How to complete this task =>
Take the entries below and print only the lines from the one with "3-Oxooctanoyl-[acyl-carrier protein] + H+" through the one with "MetaNetX MNXR68191", exactly as they stand, both ends included.

[Stored dataset items]
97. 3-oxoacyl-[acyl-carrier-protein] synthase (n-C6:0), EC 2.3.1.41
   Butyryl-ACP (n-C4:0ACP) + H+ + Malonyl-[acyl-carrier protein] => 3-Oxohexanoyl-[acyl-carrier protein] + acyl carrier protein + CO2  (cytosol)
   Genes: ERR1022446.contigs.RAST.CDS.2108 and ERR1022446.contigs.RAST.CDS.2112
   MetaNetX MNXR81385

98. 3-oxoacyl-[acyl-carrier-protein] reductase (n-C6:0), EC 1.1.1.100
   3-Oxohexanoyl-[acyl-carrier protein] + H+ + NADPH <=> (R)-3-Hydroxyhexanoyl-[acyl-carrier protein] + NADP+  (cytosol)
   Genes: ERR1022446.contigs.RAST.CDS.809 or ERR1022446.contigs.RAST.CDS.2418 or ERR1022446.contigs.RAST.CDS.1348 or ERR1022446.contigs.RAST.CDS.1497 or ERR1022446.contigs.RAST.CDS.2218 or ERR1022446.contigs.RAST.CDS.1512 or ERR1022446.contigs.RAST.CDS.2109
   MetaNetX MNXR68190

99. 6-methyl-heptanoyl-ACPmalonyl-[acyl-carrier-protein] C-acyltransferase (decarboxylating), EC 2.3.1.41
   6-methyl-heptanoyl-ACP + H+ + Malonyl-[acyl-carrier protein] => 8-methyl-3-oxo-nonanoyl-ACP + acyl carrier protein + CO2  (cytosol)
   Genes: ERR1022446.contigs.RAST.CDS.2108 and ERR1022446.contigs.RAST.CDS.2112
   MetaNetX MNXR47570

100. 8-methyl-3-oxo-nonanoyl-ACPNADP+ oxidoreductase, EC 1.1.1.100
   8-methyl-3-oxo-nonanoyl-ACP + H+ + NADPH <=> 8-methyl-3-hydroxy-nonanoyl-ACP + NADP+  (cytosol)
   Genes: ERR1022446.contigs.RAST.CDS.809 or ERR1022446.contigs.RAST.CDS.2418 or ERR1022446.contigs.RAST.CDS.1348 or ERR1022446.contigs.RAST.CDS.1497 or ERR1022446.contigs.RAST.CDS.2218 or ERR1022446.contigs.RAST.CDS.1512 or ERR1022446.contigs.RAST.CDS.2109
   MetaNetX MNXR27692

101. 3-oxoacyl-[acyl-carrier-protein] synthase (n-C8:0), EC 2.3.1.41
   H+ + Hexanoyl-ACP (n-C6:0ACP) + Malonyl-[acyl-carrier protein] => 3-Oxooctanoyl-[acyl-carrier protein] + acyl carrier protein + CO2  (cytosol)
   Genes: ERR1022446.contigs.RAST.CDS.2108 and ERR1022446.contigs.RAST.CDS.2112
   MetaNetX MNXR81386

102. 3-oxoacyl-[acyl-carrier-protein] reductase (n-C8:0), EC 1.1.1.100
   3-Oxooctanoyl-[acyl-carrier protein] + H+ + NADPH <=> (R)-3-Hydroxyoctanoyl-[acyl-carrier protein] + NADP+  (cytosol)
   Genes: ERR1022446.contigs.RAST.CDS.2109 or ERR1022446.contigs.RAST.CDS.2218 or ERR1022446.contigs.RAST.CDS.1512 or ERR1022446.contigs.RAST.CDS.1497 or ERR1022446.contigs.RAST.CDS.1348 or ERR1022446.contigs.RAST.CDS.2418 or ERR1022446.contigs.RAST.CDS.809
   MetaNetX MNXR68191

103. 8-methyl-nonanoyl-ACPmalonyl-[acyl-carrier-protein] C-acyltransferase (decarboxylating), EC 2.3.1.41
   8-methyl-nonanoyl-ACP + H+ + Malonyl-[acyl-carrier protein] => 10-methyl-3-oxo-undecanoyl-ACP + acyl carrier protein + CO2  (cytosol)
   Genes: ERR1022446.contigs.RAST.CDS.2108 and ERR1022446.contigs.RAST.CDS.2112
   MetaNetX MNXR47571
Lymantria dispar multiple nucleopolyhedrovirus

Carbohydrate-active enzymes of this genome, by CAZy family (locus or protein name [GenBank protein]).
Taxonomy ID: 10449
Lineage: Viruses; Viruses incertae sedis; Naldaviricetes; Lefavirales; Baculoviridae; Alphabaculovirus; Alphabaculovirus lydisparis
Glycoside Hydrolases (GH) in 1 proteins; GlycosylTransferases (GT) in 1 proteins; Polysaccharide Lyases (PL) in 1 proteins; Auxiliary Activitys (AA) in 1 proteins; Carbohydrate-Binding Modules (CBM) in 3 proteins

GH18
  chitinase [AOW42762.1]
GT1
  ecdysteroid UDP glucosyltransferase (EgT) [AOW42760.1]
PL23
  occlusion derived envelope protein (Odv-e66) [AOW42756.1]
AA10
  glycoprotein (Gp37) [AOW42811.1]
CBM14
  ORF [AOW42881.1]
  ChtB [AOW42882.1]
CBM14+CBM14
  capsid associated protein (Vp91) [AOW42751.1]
...
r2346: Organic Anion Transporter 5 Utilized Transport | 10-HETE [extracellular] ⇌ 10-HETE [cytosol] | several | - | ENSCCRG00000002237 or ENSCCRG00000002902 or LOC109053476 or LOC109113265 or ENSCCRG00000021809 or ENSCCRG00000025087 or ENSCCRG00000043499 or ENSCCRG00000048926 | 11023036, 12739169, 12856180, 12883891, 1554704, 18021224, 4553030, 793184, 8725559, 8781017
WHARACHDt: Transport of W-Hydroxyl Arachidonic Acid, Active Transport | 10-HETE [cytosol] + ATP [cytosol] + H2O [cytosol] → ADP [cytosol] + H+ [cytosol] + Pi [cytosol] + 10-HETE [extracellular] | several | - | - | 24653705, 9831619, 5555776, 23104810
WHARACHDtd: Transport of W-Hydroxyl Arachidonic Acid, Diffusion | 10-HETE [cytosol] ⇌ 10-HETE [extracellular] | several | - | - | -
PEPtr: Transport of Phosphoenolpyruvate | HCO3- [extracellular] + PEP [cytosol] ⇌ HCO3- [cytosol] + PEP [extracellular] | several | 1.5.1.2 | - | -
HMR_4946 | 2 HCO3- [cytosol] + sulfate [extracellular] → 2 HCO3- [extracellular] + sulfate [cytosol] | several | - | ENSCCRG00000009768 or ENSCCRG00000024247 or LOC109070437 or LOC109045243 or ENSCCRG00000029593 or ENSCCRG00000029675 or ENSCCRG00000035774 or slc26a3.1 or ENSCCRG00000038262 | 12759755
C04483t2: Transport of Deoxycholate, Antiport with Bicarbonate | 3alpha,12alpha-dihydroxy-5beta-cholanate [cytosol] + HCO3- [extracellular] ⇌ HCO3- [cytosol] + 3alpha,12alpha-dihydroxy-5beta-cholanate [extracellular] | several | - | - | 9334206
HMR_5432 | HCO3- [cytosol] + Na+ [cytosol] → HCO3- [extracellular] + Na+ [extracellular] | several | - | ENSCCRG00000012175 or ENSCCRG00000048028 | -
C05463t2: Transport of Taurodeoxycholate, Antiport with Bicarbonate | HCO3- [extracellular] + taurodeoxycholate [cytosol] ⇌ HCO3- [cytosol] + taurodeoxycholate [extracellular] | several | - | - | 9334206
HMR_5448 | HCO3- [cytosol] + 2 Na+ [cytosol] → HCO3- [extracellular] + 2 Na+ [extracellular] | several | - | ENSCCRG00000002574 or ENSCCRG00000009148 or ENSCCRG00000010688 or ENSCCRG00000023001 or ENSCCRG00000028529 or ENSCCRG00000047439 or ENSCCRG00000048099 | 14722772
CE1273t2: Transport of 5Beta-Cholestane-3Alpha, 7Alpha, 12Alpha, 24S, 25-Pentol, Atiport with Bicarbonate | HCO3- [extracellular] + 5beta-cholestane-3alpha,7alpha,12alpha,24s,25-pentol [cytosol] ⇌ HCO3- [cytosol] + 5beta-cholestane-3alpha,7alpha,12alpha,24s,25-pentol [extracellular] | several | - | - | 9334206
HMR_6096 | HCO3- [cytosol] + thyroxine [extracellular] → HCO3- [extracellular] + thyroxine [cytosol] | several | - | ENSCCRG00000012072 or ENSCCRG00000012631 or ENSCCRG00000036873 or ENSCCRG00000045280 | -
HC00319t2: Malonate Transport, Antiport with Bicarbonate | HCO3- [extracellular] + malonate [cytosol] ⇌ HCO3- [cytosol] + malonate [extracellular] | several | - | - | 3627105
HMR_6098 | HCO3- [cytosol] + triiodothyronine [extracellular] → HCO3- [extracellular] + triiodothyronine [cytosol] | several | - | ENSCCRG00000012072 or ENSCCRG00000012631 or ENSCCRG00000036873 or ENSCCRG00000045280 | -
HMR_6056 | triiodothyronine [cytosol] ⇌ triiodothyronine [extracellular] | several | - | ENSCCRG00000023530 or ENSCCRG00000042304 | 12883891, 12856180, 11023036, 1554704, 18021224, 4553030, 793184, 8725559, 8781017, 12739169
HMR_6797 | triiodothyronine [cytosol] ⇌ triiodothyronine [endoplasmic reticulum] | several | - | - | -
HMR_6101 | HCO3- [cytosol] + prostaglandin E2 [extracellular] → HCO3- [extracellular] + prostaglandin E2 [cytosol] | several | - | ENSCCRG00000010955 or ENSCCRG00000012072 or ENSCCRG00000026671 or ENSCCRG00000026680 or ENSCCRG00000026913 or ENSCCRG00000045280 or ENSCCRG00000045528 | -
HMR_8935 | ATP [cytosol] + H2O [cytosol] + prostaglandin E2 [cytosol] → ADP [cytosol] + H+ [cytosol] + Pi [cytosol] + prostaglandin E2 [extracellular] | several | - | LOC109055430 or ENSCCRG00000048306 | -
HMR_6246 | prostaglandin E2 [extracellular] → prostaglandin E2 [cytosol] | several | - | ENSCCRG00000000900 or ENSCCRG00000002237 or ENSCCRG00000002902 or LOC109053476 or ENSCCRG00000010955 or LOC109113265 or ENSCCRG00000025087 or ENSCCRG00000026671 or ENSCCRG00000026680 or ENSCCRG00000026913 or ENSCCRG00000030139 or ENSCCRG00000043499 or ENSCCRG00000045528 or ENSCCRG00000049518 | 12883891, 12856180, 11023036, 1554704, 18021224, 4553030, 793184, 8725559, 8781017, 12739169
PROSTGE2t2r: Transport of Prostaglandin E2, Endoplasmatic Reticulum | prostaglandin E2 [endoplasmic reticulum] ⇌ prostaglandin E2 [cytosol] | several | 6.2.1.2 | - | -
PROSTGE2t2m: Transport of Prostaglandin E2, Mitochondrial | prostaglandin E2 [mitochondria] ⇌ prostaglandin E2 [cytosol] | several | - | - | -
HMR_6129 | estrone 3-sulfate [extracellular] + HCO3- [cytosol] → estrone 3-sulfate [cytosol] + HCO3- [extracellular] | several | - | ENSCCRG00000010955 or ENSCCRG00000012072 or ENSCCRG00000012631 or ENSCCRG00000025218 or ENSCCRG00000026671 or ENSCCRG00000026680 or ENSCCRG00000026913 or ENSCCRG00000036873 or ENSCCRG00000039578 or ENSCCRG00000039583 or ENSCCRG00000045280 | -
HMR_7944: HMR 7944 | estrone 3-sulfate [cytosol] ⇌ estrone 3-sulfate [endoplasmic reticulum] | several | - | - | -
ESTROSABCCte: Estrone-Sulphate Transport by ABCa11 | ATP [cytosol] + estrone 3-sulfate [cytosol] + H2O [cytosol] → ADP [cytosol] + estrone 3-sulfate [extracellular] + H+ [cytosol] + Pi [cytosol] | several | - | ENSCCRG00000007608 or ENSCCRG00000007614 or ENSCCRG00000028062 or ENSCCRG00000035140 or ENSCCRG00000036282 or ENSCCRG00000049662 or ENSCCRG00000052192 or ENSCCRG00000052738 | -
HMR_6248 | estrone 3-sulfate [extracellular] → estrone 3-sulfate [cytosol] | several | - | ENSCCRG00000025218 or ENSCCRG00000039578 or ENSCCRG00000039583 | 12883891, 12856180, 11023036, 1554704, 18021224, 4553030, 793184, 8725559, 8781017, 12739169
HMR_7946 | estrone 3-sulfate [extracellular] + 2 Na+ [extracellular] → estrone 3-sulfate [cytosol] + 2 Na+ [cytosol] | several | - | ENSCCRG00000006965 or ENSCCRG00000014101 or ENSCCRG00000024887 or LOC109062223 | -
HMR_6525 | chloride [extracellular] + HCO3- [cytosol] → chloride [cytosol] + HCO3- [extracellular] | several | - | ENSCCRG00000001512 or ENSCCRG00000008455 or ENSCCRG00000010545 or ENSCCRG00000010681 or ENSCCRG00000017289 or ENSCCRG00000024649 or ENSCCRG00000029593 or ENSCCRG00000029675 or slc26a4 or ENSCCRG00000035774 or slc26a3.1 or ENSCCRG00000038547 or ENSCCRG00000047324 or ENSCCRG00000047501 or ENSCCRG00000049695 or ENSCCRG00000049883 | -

Response to the task =>
   3-Oxooctanoyl-[acyl-carrier protein] + H+ + NADPH <=> (R)-3-Hydroxyoctanoyl-[acyl-carrier protein] + NADP+  (cytosol)
   Genes: ERR1022446.contigs.RAST.CDS.2109 or ERR1022446.contigs.RAST.CDS.2218 or ERR1022446.contigs.RAST.CDS.1512 or ERR1022446.contigs.RAST.CDS.1497 or ERR1022446.contigs.RAST.CDS.1348 or ERR1022446.contigs.RAST.CDS.2418 or ERR1022446.contigs.RAST.CDS.809
   MetaNetX MNXR68191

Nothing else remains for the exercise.